In the distance the melodic chirping of crickets eased his mind. He sat up, knowing anymore sleep would be impossible that night. He tossed his eyes back to the horizon. It was still dark, yet the very edges of dawn were fast approaching.

As he stumbled out of his sleeping roll, he noticed one more up and sitting by the remnants of the fire. It was Cirin.

He made for an open spot besides the boy and patted his apprentice on the shoulder once he got there.

“Couldn’t sleep?” he pestered Cirin.

Cirin shook his head. From there Azhar could make out a glimpse of Cirin’s eyes. Red as ever.

“Me to,” grunted Azhar. He stared at the cloudless sky. He remembered the start of it all. It had to have been the accursed well, why Etro had ever convinced him to go to such a thing was beyond him.

Gin had one to, a well spirit.

Azhar glanced at Cirin again, “Oi Mouse, when we get ta Gin, avoid da ting called da blue pool. No good will come of it.”

Cirin looked at him curiously, shrugged, then yawned, “Alright.” He said simply.

The two sat there for a while without talk. They breathed out cold air and listened to the chirping of crickets.

Azhar could only guess at what the boy was thinking, but those moments were what he enjoyed the most. In many ways Azhar was the opposite of Jafna. Hannah told him as much.
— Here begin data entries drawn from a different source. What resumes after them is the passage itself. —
A drug

[Properties]
Formula: C32H40N4O5S
Exact mass: 592.2719
Mol weight: 592.75

[Efficacy]
Antihypertensive

[Diseases]
Immunoglobulin A nephropathy

[Targets]
AGTR1
EDNRA

[Pathways of the targets]
Calcium signaling pathway (hsa04020)
cGMP-PKG signaling pathway (hsa04022)
Neuroactive ligand-receptor interaction (hsa04080)
Vascular smooth muscle contraction (hsa04270)

[Metabolism]
Enzyme: CYP3A

[Class]
Metabolizing enzyme substrate
DG01633  CYP3A/CYP3A4 substrate

This drug is Sparsentan (JAN/USAN/INN).
KEGG drug D11776
Also called: Filspari (TN)

[Classification]
Anatomical Therapeutic Chemical (ATC) classification > C CARDIOVASCULAR SYSTEM > C09 AGENTS ACTING ON THE RENIN-ANGIOTENSIN SYSTEM > C09X OTHER AGENTS ACTING ON THE RENIN-ANGIOTENSIN SYSTEM > C09XX Other agents acting on the renin-angiotensin system > C09XX01 Sparsentan
USP drug classification > Cardiovascular Agents > Cardiovascular Agents, Other > Sparsentan
Drug groups > Metabolizing enzyme substrate > DG01633  CYP3A/CYP3A4 substrate
Target-based classification of drugs > G Protein-coupled receptors > Rhodopsin family > Angiotensin > AGTR1
Target-based classification of drugs > G Protein-coupled receptors > Rhodopsin family > Endothelin > EDNRA
New drug approvals in the USA [br08319.html] > New molecular entities and new therapeutic biological products
New drug approvals in Europe [br08329.html] > European public assessment reports (EPAR) authorised medicine
New drug approvals in the USA, Europe and Japan [br08328.html] > Approval dates by FDA, EMA and PMDA
Drug metabolizing enzymes and transporters [br08309.html] > Drug metabolizing enzymes

[Comment]
Treatment of hypertension
ATC code: C09XX01
Product: D11776<US>

[Cross-references]
CAS: 254740-64-2
PubChem: 405226642
Category: Myosin light chains, class 1
Organism: Homo sapiens
Source: HGNC, mainclass

Members (5):
MYL1, MYL3, MYL4, MYL6, MYL6B
# DAPK3 (death associated protein kinase 3)

Organism: Homo sapiens
Source: Phospho.ELM

Substrates and sites (6):
- DAPK3 (death associated protein kinase 3): T180 AGNEFKNIFGTPEFVAPEIVN; T225 SPFLGETKQETLTNISAVNYD; T265 LLVKDPKRRMTIAQSLEHSWI; T299 GRKPERRRLKTTRLKEYTIKS; T306 RLKTTRLKEYTIKSHSSLPPN; S311 RLKEYTIKSHSSLPPNNSYAD; PMID 15611134
- MDM2 (MDM2 proto-oncogene): S166 PSTSSRRRAISETEENSDELS; PMID 15001356
- MYL9 (myosin light chain 9): T19 KTTKKRPQRATSNVFAMFDQS; S20 TTKKRPQRATSNVFAMFDQSQ; PMID 15096528, 10356987
- P68431: T12 ARTKQTARKSTGGKAPRKQLA; PMID 12560483
- PPP1R14A (protein phosphatase 1 regulatory inhibitor subunit 14A): S12 AAQRLGKRVLSKLQSPSRARG; PMID 11287002
- RPL13A (ribosomal protein L13a): S77 SRGPYHFRAPSRIFWRTVRGM; PMID 18995835
# Indoleamine 2,3-dioxygenase family protein (BNA2, YJR078W, UniProt P47125); also called Biosynthesis of nicotinic acid protein 2

Organism: Saccharomyces cerevisiae S288C
EC: 1.13.11.52
General function: Involved in heme binding
Specific function: Required for biosynthesis of nicotinic acid

## Reactions
L-Tryptophan + oxygen => N'-Formylkynurenine
L-Tryptophan => oxygen + N'-Formylkynurenine
oxygen + L-Tryptophan => N-Formyl-L-kynurenine

## Pathways
NAD metabolism (PW002421); Tryptophan metabolism (PW002442); Tryptophan metabolism (ec00380)

## Metabolites
L-Tryptophan; N'-Formylkynurenine; N-Formyl-L-kynurenine; oxygen

## Gene Ontology
Function: iron ion binding; heme binding; binding; ion binding; cation binding; metal ion binding; transition metal ion binding

## References
PMID 8840504, PMID 8641269, PMID 12062417, PMID 14562106
Pathway figure: PSCs have emerged as a promising candidate for stem cells in PDAC
Paper: Therapeutic Strategies for Pancreatic-Cancer-Related Type 2 Diabetes Centered around Natural Products. Moon Nyeo Park, et al. Int J Mol Sci. 2023 Nov;24(21). PMC10648679, F1
Possible Homo sapiens genes, matched automatically to the figure's text: PSC, CTNNB1, IGF2

Caption: PSCs have emerged as a promising candidate for stem cells in PDAC. GLP-1R agonists possess the capacity to trigger the activation of PSCs situated within individuals diagnosed with diabetes [65]. The Wnt signaling pathway is known to be activated by PSCs. Wnt can directly bind to the GS promoter by connecting with the β-catenin/TCF7 complex. The inactive GSK3β can activate the signaling cascade, leading to increased GS expression within the promoter region. Glutamine metabolism has been observed to exert inhibitory effects on the processes of self-renewal and the expression of stemness/pluripotent genes [37]. The promotion of oncogenic Akt signaling is facilitated by the release of IGF2 through the action of glutamine. The production of IGF2 by beta cells is regulated by nutrients, which in turn activates the autocrine loop involving IGF2 and IGF1R. This loop plays a crucial role in controlling both the bulk and function of the β cells [43]. The activation of PSCs induces a cellular transformation that resembles the characteristics of myofibroblasts. This transformation is characterized by the production of α-smooth muscle actin (α-SMA), which serves as a protein marker for cellular activation. The process of activation serves to decrease the presence of fat droplets that contain retinoids. PSCs are of utmost importance in the intricate process of islet fibrosis formation, ultimately resulting in the impairment of β-cell functionality [51]
Organism: Shewanella sp MR-4
Source: RegPrecise 3
Regulator type: Transcription factor
Regulation mode: activator
Size: 1 genes in 1 operons
Method: comparative genomics reconstruction; positions are relative to the first gene's start codon

Regulated operons:
- pcaC. Site: CTTAGAGTGAACTCTAAG at -57 (score 6.8). Genes: pcaC (Shewmr4_0089): 4-carboxymuconolactone decarboxylase (EC 4.1.1.44).

Regulon: NmlR regulon
Biological process: Carbonyl stress response
Effector: Diamide
Regulator family: MerR
Regulator locus tag: Shewmr4_0088
Regulog: NmlR - Shewanellaceae
- [Hydrocarbons, Chlorinated co-treated with Polychlorinated Biphenyls co-treated with methylmercuric chloride] results in increased expression of CYP2A1 mRNA (PMID 30744511)
- [Hydrocarbons, Chlorinated co-treated with Polychlorinated Biphenyls co-treated with methylmercuric chloride co-treated with Dibenzofurans, Polychlorinated co-treated with Polychlorinated Dibenzodioxins] results in increased expression of CYP2A3 mRNA (PMID 30744511)
- [Hydrocarbons, Chlorinated co-treated with Polychlorinated Biphenyls co-treated with methylmercuric chloride] results in increased expression of CYP2A3 mRNA (PMID 30744511)
- [Hydrocarbons, Chlorinated co-treated with Polychlorinated Biphenyls co-treated with methylmercuric chloride co-treated with Dibenzofurans, Polychlorinated co-treated with Polychlorinated Dibenzodioxins] results in increased expression of CYP2B2 mRNA (PMID 30744511)
- [Hydrocarbons, Chlorinated co-treated with Polychlorinated Biphenyls co-treated with methylmercuric chloride] results in increased expression of CYP2B2 mRNA (PMID 30744511)
- [Hydrocarbons, Chlorinated co-treated with Polychlorinated Biphenyls co-treated with methylmercuric chloride co-treated with Dibenzofurans, Polychlorinated co-treated with Polychlorinated Dibenzodioxins] results in increased expression of CYP2C12 mRNA (PMID 30744511)
- [Hydrocarbons, Chlorinated co-treated with Polychlorinated Biphenyls co-treated with methylmercuric chloride] results in increased expression of CYP2C37 mRNA (PMID 30744511)
- [Hydrocarbons, Chlorinated co-treated with Polychlorinated Biphenyls co-treated with methylmercuric chloride] results in increased expression of CYP2C6 mRNA (PMID 30744511)
- [Hydrocarbons, Chlorinated co-treated with Polychlorinated Biphenyls co-treated with methylmercuric chloride co-treated with Dibenzofurans, Polychlorinated co-treated with Polychlorinated Dibenzodioxins] results in increased expression of CYP2C7 mRNA (PMID 30744511)
- [Hydrocarbons, Chlorinated co-treated with Polychlorinated Biphenyls co-treated with methylmercuric chloride] results in increased expression of CYP2C7 mRNA (PMID 30744511)
- [Hydrocarbons, Chlorinated co-treated with Polychlorinated Biphenyls co-treated with methylmercuric chloride] results in increased expression of CYP3A23-3A1 mRNA (PMID 30744511)
- [Hydrocarbons, Chlorinated co-treated with Polychlorinated Biphenyls co-treated with methylmercuric chloride] results in increased expression of CYP4A2 mRNA (PMID 30744511)
- [Hydrocarbons, Chlorinated co-treated with Polychlorinated Biphenyls co-treated with methylmercuric chloride co-treated with Dibenzofurans, Polychlorinated co-treated with Polychlorinated Dibenzodioxins] results in increased expression of DBP mRNA (PMID 30744511)
- [Hydrocarbons, Chlorinated co-treated with Polychlorinated Biphenyls co-treated with methylmercuric chloride] results in increased expression of DCN mRNA (PMID 30744511)
- fisetin inhibits the reaction [methylmercuric chloride results in decreased expression of DDN mRNA] (PMID 30890323)
- [Hydrocarbons, Chlorinated co-treated with Polychlorinated Biphenyls co-treated with methylmercuric chloride] results in decreased expression of DEFA10 mRNA (PMID 30744511)
- [Hydrocarbons, Chlorinated co-treated with Polychlorinated Biphenyls co-treated with methylmercuric chloride] results in decreased expression of DUSP26 mRNA (PMID 30744511)
- [Hydrocarbons, Chlorinated co-treated with Polychlorinated Biphenyls co-treated with methylmercuric chloride] results in increased expression of EFEMP1 mRNA (PMID 30744511)
- [Hydrocarbons, Chlorinated co-treated with Polychlorinated Biphenyls co-treated with methylmercuric chloride] results in increased expression of EFNA1 mRNA (PMID 30744511)
- [Hydrocarbons, Chlorinated co-treated with Polychlorinated Biphenyls co-treated with methylmercuric chloride] results in decreased expression of EIF4EBP3 mRNA (PMID 30744511)
- [Hydrocarbons, Chlorinated co-treated with Polychlorinated Biphenyls co-treated with methylmercuric chloride] results in increased expression of ENTPD5 mRNA (PMID 30744511)
- [Hydrocarbons, Chlorinated co-treated with Polychlorinated Biphenyls co-treated with methylmercuric chloride co-treated with Dibenzofurans, Polychlorinated co-treated with Polychlorinated Dibenzodioxins] results in increased expression of EPHX1 mRNA (PMID 30744511)
- [Hydrocarbons, Chlorinated co-treated with Polychlorinated Biphenyls co-treated with methylmercuric chloride] results in increased expression of EPHX1 mRNA (PMID 30744511)
- 2-Methoxyestradiol promotes the reaction [methylmercuric chloride results in decreased expression of EPO protein] (PMID 31850806)
- benzyloxycarbonylleucyl-leucyl-leucine aldehyde inhibits the reaction [methylmercuric chloride results in decreased expression of EPO protein] (PMID 31850806)
ribonucleoside triphosphate reductase UTP | Reduced-thioredoxin + UTP → dUTP + H2O + Oxidized-thioredoxin | cytoplasm | 1.17.4.2 | Mbar_A1037 | -
dihydroorotic acid dehydrogenase f420 | S-Dihydroorotate + coenzyme-ferredoxin-420-2-oxidized + H ⇌ coenzyme-ferredoxin-420-2-reduced + Orotate | cytoplasm | - | Mbar_A1466 and Mbar_A1467 | -
orotate phosphoribosyltransferase | Orotidine-5-phosphate + Diphosphate ⇌ Orotate + 5-Phospho-alpha-D-ribose-1-diphosphate | cytoplasm | 2.4.2.10 | Mbar_A0547 or Mbar_A3471 or Mbar_A3515 | -
adenine phosphoribosyltransferase | Adenine + 5-Phospho-alpha-D-ribose-1-diphosphate → AMP + Diphosphate | cytoplasm | 2.4.2.7, 2.4.2.8 | Mbar_A1633 | -
guanine phosphoribosyltransferase | Guanine + 5-Phospho-alpha-D-ribose-1-diphosphate → GMP + Diphosphate | cytoplasm | 2.4.2.22, 2.4.2.7, 2.4.2.8 | Mbar_A0913 or Mbar_A3178 | -
guanylate kinase GMPATP | ATP + GMP ⇌ ADP + GDP | cytoplasm | 2.7.4.8 | - | -
Guanosine 5'-monophosphate phosphohydrolase | GMP + H2O → Phosphate + Guanosine | cytoplasm | 3.1.3.5 | Mbar_A1192 | -
Guanosine phosphorylation | ATP + Guanosine → ADP + GMP + H | cytoplasm | 2.7.1.73 | Mbar_A2903 | -
hypoxanthine phosphoribosyltransferase Hypoxanthine | Hypoxanthine + 5-Phospho-alpha-D-ribose-1-diphosphate → IMP + Diphosphate | cytoplasm | 2.4.2.8 | Mbar_A0913 or Mbar_A3178 | -
IMP cyclohydrolase | H2O + IMP ⇌ 5-Formamido-1-5-phospho-D-ribosyl-imidazole-4-carboxamide | cytoplasm | 2.1.2.3, 3.5.4.10 | Mbar_A0571 | -
phosphoribosylaminoimidazolecarboxamide formyltransferase | 10-Formyltetrahydrofolate + 5-Amino-1-5-Phospho-D-ribosyl-imidazole-4-carboxamide ⇌ 5-Formamido-1-5-phospho-D-ribosyl-imidazole-4-carboxamide + 5-6-7-8-Tetrahydrofolate | cytoplasm | 2.1.2.3 | Mbar_A0571 | -
5-formaminoimidazole-4-carboxamide-1-beta-D-ribofuranosyl | 5-Amino-1-5-Phospho-D-ribosyl-imidazole-4-carboxamide + ATP + Formate ⇌ ADP + 5-Formamido-1-5-phospho-D-ribosyl-imidazole-4-carboxamide + Phosphate | cytoplasm | - | Mbar_A0288 or Mbar_A1334 | -
phosphoribosylglycinamide formyltransferase | 10-Formyltetrahydrofolate + N1-5-Phospho-D-ribosyl-glycinamide ⇌ N2-Formyl-N1-5-phospho-D-ribosyl-glycinamide + H + 5-6-7-8-Tetrahydrofolate | cytoplasm | 2.1.2.2 | Mbar_A1295 or Mbar_A2317 | -
phosphoribosylformylglycinamidine synthase | ATP + N2-Formyl-N1-5-phospho-D-ribosyl-glycinamide + L-Glutamine + H2O → ADP + 2-Formamido-N1-5-phospho-D-ribosyl-acetamidine + L-Glutamate + H + Phosphate | cytoplasm | 6.3.5.3 | Mbar_A2755 or Mbar_A2756 or Mbar_A0536 | -
phosphoribosylaminoimidazole synthase | ATP + 2-Formamido-N1-5-phospho-D-ribosyl-acetamidine → ADP + 5-amino-1-5-phospho-D-ribosyl-imidazole + 2 H + Phosphate | cytoplasm | 6.3.3.1 | Mbar_A0862 | -
phosphoribosylaminoimidazole carboxylase | 5-amino-1-5-phospho-D-ribosyl-imidazole + ATP + Bicarbonate → 5-phosphoribosyl-5-carboxyaminoimidazole + ADP + H + Phosphate | cytoplasm | 6.3.4.18 | Mbar_A3125 or Mbar_A0762 or Mbar_A3291 | -
IMP dehydrogenase | H2O + IMP + Nicotinamide-adenine-dinucleotide → H + Nicotinamide-adenine-dinucleotide--reduced + Xanthosine-5-phosphate | cytoplasm | 1.1.1.205 | Mbar_A0967 | -
UDP-N-acetyl-D-mannosamine oxidoreductase | H2O + 2 Nicotinamide-adenine-dinucleotide + UDP-N-acetyl-D-mannosamine ⇌ 3 H + 2 Nicotinamide-adenine-dinucleotide--reduced + UDP-N-acetyl-D-mannosaminouronate | cytoplasm | 1.1.1.336 | Mbar_A1139 | -
GMP synthase | ATP + Ammonium + Xanthosine-5-phosphate → AMP + GMP + 2 H + Diphosphate | cytoplasm | 6.3.5.2 | Mbar_A0919 and Mbar_A1178 | -
Xanthosine 5'-phosphate phosphohydrolase | H2O + Xanthosine-5-phosphate → Phosphate + Xanthosine | cytoplasm | 3.1.3.5 | Mbar_A1192 | -
Inosine 5'-monophosphate phosphohydrolase | H2O + IMP → Phosphate + Inosine | cytoplasm | 3.1.3.5, 3.1.3.99 | Mbar_A1192 | -
Inosine phosphorylation | ATP + Inosine → ADP + H + IMP | cytoplasm | 2.7.1.73 | Mbar_A2903 | -
xanthine phosphoribosyltransferase | 5-Phospho-alpha-D-ribose-1-diphosphate + Xanthine → Diphosphate + Xanthosine-5-phosphate | cytoplasm | 2.4.2.22, 2.4.2.8 | Mbar_A0913 or Mbar_A3178 | -
RHEA:30663: hapalindole H synthase

Enzyme classification: EC 5.5.1.31, hapalindole H synthase
Equation: 3-geranyl-3-[(Z)-2-isocyanoethenyl]-1H-indole = hapalindole H
Left side:
- 3-geranyl-3-[(Z)-2-isocyanoethenyl]-1H-indole [3-geranyl-3-[(Z)-2-isocyanovinyl]-3H-indole]: CHEBI:140439; formula C21H24N2, charge 0; SMILES [C-]#[N+]/C=C\C1(C/C=C(\C)CCC=C(C)C)C=Nc2ccccc21
Right side:
- hapalindole H: CHEBI:140440; formula C21H24N2, charge 0; SMILES [C-]#[N+][C@@H]1[C@H]2c3c[nH]c4cccc(c34)C(C)(C)[C@@H]2CC[C@]1(C)C=C
Reaction SMILES (left to right): [C-]#[N+]/C=C\C1(C/C=C(\C)CCC=C(C)C)C=NC2=CC=CC=C21>>[H][C@@]12CC[C@](C)(C=C)[C@H]([N+]#[C-])[C@@]1([H])C1=CNC3=C1C(=CC=C3)C2(C)C
Status: approved, chemically balanced.
Cross-references: MetaCyc RXN-19281; KEGG R12004

Literature: PMID:28288107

Even the aloof Etro was quick to catch that.

“I had a dream.”

Azhar blinked, caught off guard by the boy’s sudden statement.

“Oh?” Azhar picked up a stick and poked the ashes of last night’s fire, “What kind of dream, mouse?” he asked.

“I was in a walled village filled wit monsters wit red eyes.”

Azhar snickered, “You be no monster, mouse.”

“But da creatures in my dream were,” protested the boy, “Dey weren’t human. Dey were bird-lions who walked upright and-”

“Oi oi, have ya been listening to Manama again?”

Cirin looked away, “She neva told me any stories about it. Besides it was just a dream.”

Azhar gazed of into the distance then, “Just a dream, huh? I had a dream to, mouse.”

Azhar caught Cirin’s dumbfounded gaze and shook his smiling head, “Ya dun tink dis old mon can dream?”

“It’s not dat. Just, ya dun seem ta be ta be da type ta talk about it,” said Cirin.

“I suppose dat be true,” conceded the man. “dough, I wouldn’t call it a dream.” He stared at his own hands and winced, “Cause it had monsters to.”

They arrived in Gin three days later.